When it comes to measurement, DSD also has issues with high levels of noise compared with PCM. Clever processing techniques allow the engineers to shift the noise above our hearing, and optimise the performance and dynamic range in the audible region. The high-frequency noise is generally filtered out.
Is DSD hi-res?
So how high resolution is a DSD recording? There’s no exact way of striking equivalence between PCM and DSD but it’s around the same as 24-bit/88.2kHz PCM.
In terms of dynamic range, DSD is claimed to be around 120dB in the audible frequency range. In comparison, CD measures around 96dB, and 24-bit/192kHz recordings have a theoretical maximum of around 144dB.
Although the bigger numbers are more impressive, even the range of CD is considered more than enough to cope with any recording.
How do you play DSD?
DSD playback has become far more common in digital equipment over recent years and that’s down to the greater availability of downloadable music files. Just make sure your portable music player, streamer and/or DAC are compatible with the format.

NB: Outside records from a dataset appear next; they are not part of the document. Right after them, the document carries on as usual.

Glycerophospholipid metabolism in Cutibacterium avidum 44067
Subsystem of EMBL GEMs Cutibacterium avidum 44067, a genome-scale metabolic model of Cutibacterium avidum 44067. It holds 63 reactions and 11 genes.
The model file names no subsystems; reactions are grouped by the subsystem or pathway that their identifiers have in BiGG, VMH, KEGG or MetaCyc.

1. 2-acyl-glycerophospho-ethanolamine acyltransferase (n-C12:0)
   2-Acyl-sn-glycero-3-phosphoethanolamine (n-C12:0) + ATP + Dodecanoate (n-C12:0) => AMP + Phosphatidylethanolamine (didodecanoyl, n-C12:0) + Diphosphate  (cytosol)

2. 2-acyl-glycerophospho-ethanolamine acyltransferase (n-C14:0)
   2-Acyl-sn-glycero-3-phosphoethanolamine (n-C14:0) + ATP + Tetradecanoate (n-C14:0) => AMP + Phosphatidylethanolamine (ditetradecanoyl, n-C14:0) + Diphosphate  (cytosol)

3. 2-acyl-glycerophospho-ethanolamine acyltransferase (n-C14:1)
   2-Acyl-sn-glycero-3-phosphoethanolamine (n-C14:1) + ATP + Tetradecenoate (n-C14:1) => AMP + Phosphatidylethanolamine (ditetradec-7-enoyl, n-C14:1) + Diphosphate  (cytosol)

4. 2-acyl-glycerophospho-ethanolamine acyltransferase (n-C16:1)
   2-Acyl-sn-glycero-3-phosphoethanolamine (n-C16:1) + ATP + Hexadecenoate (n-C16:1) => AMP + Phosphatidylethanolamine (dihexadec-9enoyl, n-C16:1) + Diphosphate  (cytosol)

5. 2-acyl-glycerophospho-glycerol acyltransferase (n-C14:0)
   2-Acyl-sn-glycero-3-phosphoglycerol (n-C14:0) + ATP + Tetradecanoate (n-C14:0) => AMP + Phosphatidylglycerol (ditetradecanoyl, n-C14:0) + Diphosphate  (cytosol)

6. 2-acyl-glycerophospho-glycerol acyltransferase (n-C14:1)
   2-Acyl-sn-glycero-3-phosphoglycerol (n-C14:1) + ATP + Tetradecenoate (n-C14:1) => AMP + Phosphatidylglycerol (ditetradec-7-enoyl, n-C14:1) + Diphosphate  (cytosol)

7. 2-acyl-glycerophospho-glycerol acyltransferase (n-C18:1)
   2-Acyl-sn-glycero-3-phosphoglycerol (n-C18:1) + ATP + Octadecenoate (n-C18:1) => AMP + Phosphatidylglycerol (dioctadec-11-enoyl, n-C18:1) + Diphosphate  (cytosol)

8. Diacylglycerol kinase (n-C12:0)
   1,2-Diacyl-sn-glycerol (didodecanoyl, n-C12:0) + ATP => ADP + H+ + 1,2-didodecanoyl-sn-glycerol 3-phosphate  (cytosol)

9. CDP-diacylglycerol synthetase (n-C12:0), EC 2.7.7.41
   CTP + H+ + 1,2-didodecanoyl-sn-glycerol 3-phosphate => CDP-1,2-didodecanoylglycerol + Diphosphate  (cytosol)

10. Phosphatidylglycerol synthase (n-C12:0), EC 2.7.8.5
   CDP-1,2-didodecanoylglycerol + Glycerol 3-phosphate => CMP + H+ + Phosphatidylglycerophosphate (didodecanoyl, n-C12:0)  (cytosol)

11. Phosphatidylglycerol phosphate phosphatase (n-C14:0), EC 3.1.3.27
   H2O + Phosphatidylglycerophosphate (didodecanoyl, n-C12:0) => Phosphatidylglycerol (didodecanoyl, n-C12:0) + Phosphate  (cytosol)

12. Diacylglycerol kinase (n-C16:0), EC 2.7.1.107
   1,2-Diacyl-sn-glycerol (dihexadecanoyl, n-C16:0) + ATP => ADP + H+ + 1,2-dihexadecanoyl-sn-glycerol 3-phosphate  (cytosol)

13. CDP-diacylglycerol synthetase (n-C16:0), EC 2.7.7.41
   CTP + H+ + 1,2-dihexadecanoyl-sn-glycerol 3-phosphate => CDP-1,2-dihexadecanoylglycerol + Diphosphate  (cytosol)
   Genes: PALO_RS03425 [WP_004808707_1]

14. CDPPT160
   CDP-1,2-dihexadecanoylglycerol + Myo-Inositol => CMP + H+ + Phosphatidyl 1D myo inositol  (cytosol)
   Genes: pgsA [WP_023032665_1]

15. Phosphatidylglycerol synthase (n-C16:0), EC 2.7.8.5
   CDP-1,2-dihexadecanoylglycerol + Glycerol 3-phosphate => CMP + H+ + Phosphatidylglycerophosphate (dihexadecanoyl, n-C16:0)  (cytosol)
   Genes: pgsA [WP_004811587_1] or clsA [WP_015582767_1]

16. Phosphatidylglycerol phosphate phosphatase (n-C16:0), EC 3.1.3.27
   H2O + Phosphatidylglycerophosphate (dihexadecanoyl, n-C16:0) => Phosphatidylglycerol (dihexadecanoyl, n-C16:0) + Phosphate  (cytosol)

17. Phosphatidylserine syntase (n-C16:0), EC 2.7.8.8
   CDP-1,2-dihexadecanoylglycerol + L-Serine => CMP + H+ + Phosphatidylserine (dihexadecanoyl, n-C16:0)  (cytosol)

18. Phosphatidylserine decarboxylase (n-C16:0), EC 4.1.1.65
   H+ + Phosphatidylserine (dihexadecanoyl, n-C16:0) => CO2 + Phosphatidylethanolamine (dihexadecanoyl, n-C16:0)  (cytosol)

Most recent mid-to-high end digital playback equipment tends to be compatible, so if you have something suitable there’s no reason to treat it any different from FLAC or WAV files. Even flagship smartphones such as the Samsung Galaxy S9+ support DSD natively. Even Apple iPhone users can play DSD files using additional equipment.
On a download site, you may occasionally come across the terms DSF and DFF. These are two kinds of DSD files, but the only thing you need to know about them is that you should always choose the DSF version if your player is compatible – it’s better at holding a track's metadata information (artist/song name, album art etc).
Where can you buy DSD audio files?
Alternatively, if you prefer physical formats and have a compatible disc player, then SACDs are still fairly widely available.